▶ _Task directions_: Find and copy the lines in the records beneath this task that contain the word "fragments".

[[ Records supplied open ]]

Targets supported by Chimeric fragments (2):
ZMAT3, NR3C1

Targets supported by Chimeric fragments, PAR-CLIP (3):
RNF2 ZNF721 TNPO2

Targets supported by HITS-CLIP (942):
INPP5F, URB1, CDC42, OCIAD1, ENSG00000261717, TXNIP, NOC3L, CLSTN3, PUM2, NOMO3, KAZN, DCAF6, BSN, EPHA4, SLC60A1, GRN, ATP13A1, SPON1, OSBPL8, FRMD5, EIF1, RC3H1, SLC5A3, CHRDL1, MDN1,
FBXO21, HDGFL2, PCDHA7, LATS1, KCNC3, OGDHL, TOR1AIP2, SMAP1, UNC13A, FRAT2, VSTM2A, ITSN1, WHAMM, TRIM3, BLOC1S5-TXNDC5, RAI1, NCDN, ZNF362, STXBP5, UBA2, CANX, DCC, SGSM2, UGDH, MEF2C,
PRKG1, B4GALT5, HNRNPAB, H2BC10, FHIT, SNCB, HIVEP1, TAGLN3, MAPK3, STAG1, YTHDC2, MALRD1, HACD3, PCDHA9, PCDHA13, DDX5, KIAA0513, TRPT1, GMFB, MAT2A, PTPRD, PAAF1, APBA2, CLIP3, HPCAL1,
PHYHIP, STRN, AKAP6, ENSG00000284820, RWDD1, ANKLE2, NCAM1, WDFY1, FRRS1, OAZ2, CDS2, THBS1, CYP1B1, REEP5, GOLM1, HYOU1, UNC5C, HS6ST3, ENSG00000284952, CFDP1, PPT1, KARS1, ALG6, FNBP1, TRIP12,
ASPM, MAU2, HERC1, DHX36, ZNF770, HMGA2, BACH2, KDM4B, RABGAP1L, MTMR4, AGAP1, IL16, KCNJ6, TXNDC5, MMP16, SIRT2, TENM2, OSBPL9, SVIL, PIK3AP1, UBE4B, MYO18A, RNF208, MLH1, AHCYL2,
SPG7, KLF12, PRKCE, EFNA1, TMEM167B, FIGNL1, DPF2, IGF1R, SNRPD2, PRPF19, SIK3, SYNGAP1, CSGALNACT1, KLF3, SPOCK1, CDIN1, NPTN, LONRF2, MAGT1, CACNA1F, EPB41L1, TSPYL4, SCN3A, LRP1, NEMF,
USP8, ARPC5L, EMSY, ARFGEF1, ANKRD40, CADPS, SYNE1, ACSL4, SLC33A1, UFM1, COIL, IGF2BP3, RPAP1, SSBP2, PSAP, KIF18A, PHF3, EEFSEC, NHSL2, RARA, PKNOX2, PPM1E, ZNF662, LPAR2, RAPGEF1,
PLOD1, SLC12A6, RALGPS2, MEF2A, CUL3, LRRK2, CNBP, CAPZA1, CNTN2, SUPT4H1, RPS6KA6, NDUFB8, PCDHGA4, LARP4, KDM5A, H2AZ2, QARS1, H3-5, REV1, HDAC1, SLTM, CREG2, DSEL, FAM117B, BCL7A,
MEX3A, SLC6A1, SCAF1, MAD2L1, LCLAT1, SLITRK1, NELL2, TOM1L2, THRAP3, ERBIN, MAPK8, ENSG00000258461, KIF5A, HK1, DDRGK1, SEMA6A, AGFG1, LYRM4, PCDHA11, WEE1, MYO9B, CHD9, MCF2L2, MCOLN3, ST8SIA4,
PRRG1, SCN8A, DCAF10, DELE1, SLC45A4, TTC17, NDFIP1, IPO13, UBQLN1, NFIA, LCA5, ATF4, NRDC, MBNL1, BCL6, PLPPR4, ZMIZ1, TASOR, ENSG00000273167, GSPT1, GIGYF2, CASKIN1, COPA, ENSG00000283580, SUSD4,
ME3, CPSF2, PCDHA12, DDHD1, MINK1, CUL5, EIF2S1, ZSCAN29, TMX2-CTNND1, CIRBP, ENSG00000289694, PSRC1, ASXL2, MAP2, THOP1, BCAN, SLC9A1, CENPB, DERPC, STRBP, PITPNM2, H2BC3, PAK4, CBLB, SYT17,
ANK2, SCAPER, B3GALNT1, ASF1B, ALS2, RET, C6orf120, N4BP2, APPBP2, DBNDD2, CSPG4, SDC3, MRPL24, SYBU, THOC7, CMTM8, TNPO3, COL1A2, LRRC8B, PAK1, PDE8A, R3HDM2, EIF2AK1, PHF12, NECAB1,
ACTR2, SYT13, NEK7, CRISPLD2, ENSG00000258830, DDX3X, IMMP1L, MEIS3, KIAA1549L, FRMD4A, SHPRH, BRAF, PTPRN2, MLPH, MSANTD4, NCALD, NCAN, PRRC2B, RBFOX2, MATR3, FAT3, CLYBL, PGAM5, ENSG00000285238, FOXRED1,
CUEDC1, KANK1, SMARCD2, MYH14, ZFAND3, PIGW, BCOR, ENSG00000286001, HIPK1, ARPP21, UBLCP1, SMC5, ARMCX2, CNTN1, HYI, PLEKHG3, SUGP2, DENND4A, ROCK2, OAS1, RGS7BP, ITM2B, TEAD4, KCNG1, IRGQ,
IGLON5, PTBP3, GDAP1L1, PREX2, NCAPG, ENSG00000285304, CAPZA2, CEP126, SYS1-DBNDD2, ATP6V0A1, ATXN1, TRANK1, SKP1, RHOBTB2, TF, CNKSR2, GALNT7, KHDRBS3, GPATCH8, BRD1, THYN1, KIF2A, MLLT3, DUS1L, MAD1L1,
PCSK1, KBTBD6, CSRNP2, NAXD, HYCC2, PDS5A, CCDC9, BBX, DKK3, APMAP, RAB3GAP2, WDR11, SHANK2, PCDHA4, NAALAD2, CNTNAP1, RAD50, FNDC3A, HPS3, ZMYND8, MATCAP1, ZRANB2, SNX13, GRHPR, AUP1,
THRA, VAPB, SMNDC1, TNR, GMPR, ADISSP, UNC80, NOLC1, PCDH19, VPS13C, DGKI, ENSG00000288674, ENSG00000289791, PDXP, CREB3L2, RBM3, MICALL1, PCDHGC5, VPS4A, KLHL23, CTNND2, MAPDA, PDE4B, PHF21A, RBM42,
NFIB, BPTF, CPNE5, CFAP206, RPTOR, UTP6, NOVA1, MTHFD1, CAMK1, RASSF1, SH3RF1, SAE1, MEMO1, OLFM3, DNMT3B, PCDHA3, FBXO38, TNPO1, CCDC136, SUN1, NKAPD1, GALNS, PHF8, C14orf132, EFCAB14,
TFE3, ATF6B, VPS13B, BMPR2, CD47, NCAM2, TM9SF4, DHX9, NSL1, TAGLN2, HPF1, EIPR1, TBCC, BIVM, FZD6, PALS2, PYGO2, FLNB, SYT11, PRKCG, C1QTNF3-AMACR, COPS7A, CPSF7, WTAP, UBE2J2,
AFF4, COA7, ELOA, NDRG2, GIGYF1, OSBPL11, PCNX2, RBM15B, RABEP1, PEG3, HECW2, CLUH, AK4, GPD2, HIGD2A, SRPK1, RBM10, NDUFAB1, ENSG00000261130, PTPN12, RPS10, MAG, SIRPA, FYRD1, TPP2,
ATP1B1, PCDHGA12, GPS1, CEP85L, DCAF12, ENSG00000284461, PIP4K2C, GTF2F2, EPOR, PWWP2A, SENP7, MOSPD3, MSL2, RTL10, SNF8, COQ8A, COPS2, PPP6R3, ADGRL3, KCNA1, PDE4D, BCLAF3, TEK, GANC, TUBG1,
ATXN2, NAPG, ATPAF1, HELZ, PCSK2, ZNF704, PAK3, SOCS5, GPI, GSN, NOTCH2, ARVCF, SLC38A1, PHTF1, OPA1, SLC9A2, UBE2Z, CLSTN1, PCDHAC2, CSTF3, GRIK1, RO60, PTN, CPE, GAN,
FAM8A1, PPP1R16B, TNK2, AAK1, PCDHA8, SCAF11, PCSK1N, HSD17B10, ALK, SDCCAG8, ADAM22, WDFY4, PURA, CABLES1, GPSM2, OSBPL10, SELENOP, CCDC90B, ENSG00000260914, NABP2, HERC3, AMOTL1, SMURF1, PARP2, TRMT6,
MRPL50, TRIM33, CACNA1D, ZFYVE27, UTRN, HLA-B, CUL4B, ENSG00000289517, CYBRD1, LGALS8, GOLGB1, ADCYAP1R1, KCTD2, ARPC3, PCDHA1, MCF2, SYNM, ATP2B3, INTS13, ENSG00000267561, DOT1L, CFAP410, ETFB, PCDHB11, KIN,
KDM1B, STAU1, SPTAN1, FN3K, ARHGEF11, ENSG00000286192, ENSG00000256500, NSMF, ENSG00000285897, ENSG00000290315, CUL2, ERGIC1, CRELD2, VWA2, CEP295, ENSG00000288721, CRIM1, SNX27, PTPRZ1, RNF44, CLSPN, EIF4EBP2, USP51, ENAH, DDX46,
TFAP2C, FBXL14, PTK2, CHML, TET3, ZNF460, SPHKAP, SEZ6L2, DMD, PPP1R3B, DNAJB2, NPRL3, CYRIA, SLC8A3, SLC39A6, C1orf50, ARPP19, SUPT16H, RASGEF1B, NBDY, BLTP1, PTPN21, ZNF548, UXT, APP,
DENR, PTPRM, CNOT6L, RBFOX1, CTNND1, NRIP1, SEC22A, SH3D19, RPS6KB2, ZNF512B, CLIC1, CADPS2, RPS10-NUDT3, PEAK1, QTMAN, LYSMD1, SV2B, DSCC1, EEA1, KLHL18, SMARCC2, PCDHA5, PMPCB, UBE4A, H2BC12,
AKAP13, TPI1, NBEAL1, PCDHA10, ARHGAP26, KEAP1, OXR1, ARMC8, RHOT1, DGKB, CHD8, EIF2S2, HCK, PCLO, SESN3, TOMM34, SRGAP2, RTL8B, CRTC1, PRICKLE2, NEFH, DERL2, PCDHA2, CTR9, CLCN4,
RDH11, SYT4, ARMC9, BIRC6, MAP1A, FMO5, ESYT1, SLK, KIF1B, SZT2, CBLL1, XPO6, JPH4, ITCH, CHTF8, TUT7, NFATC3, VEZT, SUCLG1, XPO4, CREB1, MTMR2, PTCD2, ZBTB41, ZER1,
SNX4, SERBP1, EI24, ARHGAP42, BIVM-ERCC5, LAMP1, PARD3, SYNJ1, MAP3K11, HIRA, SNW1, ZCCHC8, PCDHGA5, YTHDF1, PHLDB2, SAP130, TRIM47, ALMS1, ANKRD52, EPAS1, USP53, ITPRIPL1, USP49, KLF6, ADRM1,
ATP6V1C1, DLD, PIGO, SYNE2, COPB1, GEMIN6, CA12, CCN2, PSMD4, SESTD1, ATXN7L3B, RSBN1L, DCTN1, IGF2R, VMP1, HMCES, GOLPH3, WNT3, FGD1, CYP20A1, TRMT11, LARS1, PTPRT, TUG1, CDC37L1,
MED14, RFTN1, CHL1, CNOT9, BMERB1, RIGI, ZXDC, ZMYM4, NRXN1, ATCAY, MAGI2, KCNQ5, SSH2, RGPD6, NAA25, ZFYVE9, TUBG2, CAPN1, KIAA0319L, PER2, CEP19, DDX23, DZIP1, COPG1, OPTN,
ARHGAP32, KCND3, TGFBR1, PLEKHM3, PTPRF, ABCA1, HMGXB3, HSCB, ABAT, PSME1, KCNQ3, BTBD10, RPS6KA3, SLC49A4, HEXIM2, LOX, PIP4K2B, UBAP1, SLF1, GSS, RAPGEF2, ENSG00000288684, RELN, STAT1, MAPKAPK2,
SOX5, SDHA, HOMER1, MEST, ARAP2, HS3ST5, INPP4B, TMEM132B, HJURP, RAB8B, MTSS1, SEC23B, SLC46A1, KIF1A, NPTX2, DPYSL2, BLMH, GBA1, MAST3, TMEM33, MAPK6, ACVR1B, TOGARAM1, EIF2S3, GNAO1,
PDPR, GABPB1, SSH1, EIF5B, WSB2, AMACR, MAGED1, GNB2, CITED2, CMIP, EPC2, SEC24A, SLC4A1AP, BLTP2, RIMS2, UBXN7, RBM26, ANKHD1, PRUNE2, MYO6, MYO5A, ENSG00000255339, C22orf39, TRERF1, GINM1,
BRPF3, ZNF18, COL12A1, ADCY3, PLPBP, CBFA2T3, HS2ST1, JMJD6, MANBA, ANKRD13C, CELSR3, SHMT2, CC2D1A, PPP1CC, PDZD2, TFRC, ENSG00000283782, DHX15, TRAPPC14, RYR2, COMMD3-BMI1, PCDHA6, MICAL2, PCDHAC1, ENSG00000289720,
TANC2, PPME1, SEC14L1, ADGRB3, AMPH, ASTN1, NCOA6, PLRG1, IQGAP3, MRM2, CCDC47, BHLHE40, HMGCS1, CAMK2A, LRRTM2, PTPN9, FAM171B, CHEK1, CLEC2L, ENSG00000213204, PARP12, POLR1A, SMG5, TENT4B, EIF3M,
AXL, CDC27, SETBP1, CPOX, SLAIN2, NUP205, PIKFYVE, LRP2, PODXL2, FMR1, DNAJB9, TBCB, CORO1A, SLC16A1, ARFIP2, VPS37C, CDC42BPB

[[ Records supplied closed ]]

▶ _Your solution_:
Targets supported by Chimeric fragments (2):
Targets supported by Chimeric fragments, PAR-CLIP (3):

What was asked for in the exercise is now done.